Some mute, inglorious Milton should arise
To stem this tide of preciousness and plan
Whereby divisionals can ruin eyes
And make a skeleton of college man.
Some fellow wiser than the common lot
Should stand for cultured indolence and ease,
For, after all, it matters nought, God wot,
What kind of fringe bedecks A.B. degrees.
So when the Yard grass sports a splendid green
And wantonness beguiles from every nook,
No wonder that most happiness is lean,
When nonchalance must batten on a book.
Some mute inglorious Milton should come hence
And buy the whole damn works for twenty cents.
But as Milt Gross would say, "Dese Meeltons don't have no more de two bits, aient it Meesis Feetlebaum?." Which is rather true, for the price of verse is rapidly descending, in fact too much so. If one really wants to make money he should take divisionals and then write his Prisoner's Song and collect the price of two Morris chairs, one divan and golf course--enough for any man, more than enough.
The boys (you know, Archie and Freddie and the rest of the fellas) told me that if I really wanted to see life as is I should go to the summer school just once. So I said what I could and went up to University and asked J--. I asked for a catalogue and got one and brought it down to read. And, to quote a subtitle from Corinne Griffith's last--I was as breathless as listerine when I found what I could take.

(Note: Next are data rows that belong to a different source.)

fructose degradation
1. ATP:D-fructose-1-phosphate 6-phosphotransferase (rxn01492_c0), EC 2.7.1.56
   ATP + D-fructose-1-phosphate → H+ + ADP + D-fructose-1,6-bisphosphate  (cytosol)
   Genes: k141_12980_2634_1753
2. ATP:D-tagatose-6-phosphate 1-phosphotransferase (rxn02314_c0), EC 2.7.1.11
   ATP + D-Tagatose 6-phosphate → H+ + ADP + D-Tagatose 1,6-biphosphate  (cytosol)
   Genes: k141_12980_2634_1753 or k141_53926_1650_859 or k141_89040_3769_4836

glycerol degradation III
1. Propane-1,3-diol:NAD+ 1-oxidoreductase (rxn01710_c0), EC 1.1.1.202
   H+ + NADH + Propanal ⇌ NAD + Optal  (cytosol)
   Genes: k141_22566_220_1368
2. propane-1,3-diol:NAD+ 1-oxidoreductase (rxn02235_c0), EC 1.1.1.202
   NAD + 1,3-Propanediol ⇌ H+ + NADH + 3-Hydroxypropanal  (cytosol)
   Genes: k141_22566_220_1368

CDP-4-dehydro-3,6-dideoxy-D-glucose biosynthesis
1. CDPglucose 4,6-hydro-lyase (rxn01750_c0), EC 4.2.1.45
   CDP-glucose → H2O + CDP-4-dehydro-6-deoxy-D-glucose  (cytosol)
   Genes: k141_4272_1400_387

CDP-6-deoxy-D-gulose biosynthesis
1. CDPglucose 4,6-hydro-lyase (rxn01750_c0), EC 4.2.1.45
   CDP-glucose → H2O + CDP-4-dehydro-6-deoxy-D-glucose  (cytosol)
   Genes: k141_4272_1400_387

phenylacetate degradation I (aerobic)
1. Phenylacetate:CoA ligase (rxn01842_c0), EC 6.2.1.30, 6.2.1.21
   ATP + CoA + PACT → 2 H+ + PPi + AMP + Phenylacetyl-CoA  (cytosol)
   Genes: k141_22877_1704_2699

phenylacetate degradation II (anaerobic)
1. Phenylacetate:CoA ligase (rxn01842_c0), EC 6.2.1.30, 6.2.1.21
   ATP + CoA + PACT → 2 H+ + PPi + AMP + Phenylacetyl-CoA  (cytosol)
   Genes: k141_22877_1704_2699

1,2-propanediol biosynthesis from lactate (engineered)
1. Propane-1,2-diol:NAD+ 1-oxidoreductase (rxn01879_c0), EC 1.1.1.21, 1.1.1.139
   NADP + 1,2-Propanediol ⇌ H+ + NADPH + Lactaldehyde  (cytosol)
   Genes: k141_59455_842_1732
2. Propane-1,2-diol:NAD+ 1-oxidoreductase (rxn15345_c0), EC 1.1.1.21, 1.1.1.139
   NADP + (2S)-propane-1,2-diol ⇌ H+ + NADPH + L-Lactaldehyde  (cytosol)
   Genes: k141_59455_842_1732

galactitol degradation
1. ATP:D-tagatose-6-phosphate 1-phosphotransferase (rxn02314_c0), EC 2.7.1.11
   ATP + D-Tagatose 6-phosphate → H+ + ADP + D-Tagatose 1,6-biphosphate  (cytosol)
   Genes: k141_12980_2634_1753 or k141_53926_1650_859 or k141_89040_3769_4836

lactose and galactose degradation I
1. ATP:D-tagatose-6-phosphate 1-phosphotransferase (rxn02314_c0), EC 2.7.1.11
   ATP + D-Tagatose 6-phosphate → H+ + ADP + D-Tagatose 1,6-biphosphate  (cytosol)
   Genes: k141_12980_2634_1753 or k141_53926_1650_859 or k141_89040_3769_4836
2. Lactose 6-phosphate 6-phosphogalactohydrolase (rxn02332_c0), EC 3.2.1.85
   H2O + Lactose-6-phosphate → beta-D-Glucose + 6-Phospho-D-galactose  (cytosol)
   Genes: k141_13028_4441_5772 or k141_49171_4055_5371

ISOBILE-BIOSYN
1. 3alpha-Hydroxy-5beta-cholanate:NAD+ oxidoreductase (rxn02890_c0), EC 1.1.1.52
   NAD + Lithocholate ⇌ H+ + NADH + 3-Oxo-5beta-cholanate  (cytosol)
   Genes: k141_101738_1815_3335
2. 3alpha-hydroxycholanate dehydrogenase (NAD+) utilizing DCA (rxn45097_c0), EC 1.1.1.52
   NAD + Deoxycholate ⇌ H+ + NADH + (5beta,12alpha)-12-hydroxy-3-oxocholan-24-oate  (cytosol)
   Genes: k141_101738_1815_3335

L-serine biosynthesis I
1. 3-Phosphoserine:2-oxoglutarate aminotransferase (rxn02914_c0), EC 2.6.1.52
   2-Oxoglutarate + phosphoserine ⇌ L-Glutamate + 3-Phosphonooxypyruvate  (cytosol)
   Genes: k141_43315_1094_24
2. O-Phospho-4-hydroxy-L-threonine:2-oxoglutarate aminotransferase (rxn03445_c0), EC 2.6.1.52
   2-Oxoglutarate + 4-(Phosphonooxy)-threonine ⇌ L-Glutamate + 2-Oxo-3-hydroxy-4-phosphobutanoate  (cytosol)
   Genes: k141_43315_1094_24

inosine-5'-phosphate biosynthesis I
1. 1-(5-Phosphoribosyl)-5-amino-4-carboxyimidazole:L-aspartate ligase (ADP-forming) (rxn03147_c0), EC 6.3.2.6
   ATP + L-Aspartate + 5'-Phosphoribosyl-4-carboxy-5-aminoimidazole → H+ + ADP + Phosphate + SAICAR  (cytosol)
   Genes: k141_27875_535_2 or k141_90185_2438_1869

IMPSYN-HIGH-HCO3
1. 1-(5-Phosphoribosyl)-5-amino-4-carboxyimidazole:L-aspartate ligase (ADP-forming) (rxn03147_c0), EC 6.3.2.6
   ATP + L-Aspartate + 5'-Phosphoribosyl-4-carboxy-5-aminoimidazole → H+ + ADP + Phosphate + SAICAR  (cytosol)
   Genes: k141_27875_535_2 or k141_90185_2438_1869

thiazole component of thiamine diphosphate biosynthesis II
1. 1-Deoxy-D-xylulose-5-phosphate pyruvate-lyase (carboxylating) (rxn03909_c0), EC 2.2.1.7, 4.1.3.37
   H+ + Pyruvate + Glyceraldehyde3-phosphate → CO2 + 1-deoxy-D-xylulose5-phosphate  (cytosol)
   Genes: k141_96388_2176_3525

thiazole component of thiamine diphosphate biosynthesis I
1. 1-Deoxy-D-xylulose-5-phosphate pyruvate-lyase (carboxylating) (rxn03909_c0), EC 2.2.1.7, 4.1.3.37
   H+ + Pyruvate + Glyceraldehyde3-phosphate → CO2 + 1-deoxy-D-xylulose5-phosphate  (cytosol)
   Genes: k141_96388_2176_3525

For--there is an excellent little course in folk dancing, a delightful little twenty dollars worth of aesthetics But best of all is the course in apparatus. I have always wanted to take a course in that, that and prescription. Really I begin to see why the boys recommended this. Imagine how superior one would feel to know his apparatus--I suppose it has something to do with--well I really am not quite sure what it has to do with. But it sounds very easy. Though folk dancing has a distinct lure for me. I have ever been enamoured of the May pole, though vicariously. I really am not that kind--not quite pastoral--no.
Which reminds me of a letter I received recently from one of the--well just one of the only four or five hundred.
Dear Editor of the Crime--
Some of us girls is having a swell brawl over to Brattle Hall and we need the money for the orphans of Revere Beach and wood you mind just helping us with a notis. We have ast the club men and they are coming but what we want is not them but the ayleet who really pays for there fun and don't comeplane. If you will do this we will keep away from lampoon dances and try to act are age. your-s in hope,
Now, as Julius Tannen would say, "Come right up and help the girls to help themselves, boys. Every dog has his day but a cat has nine lives."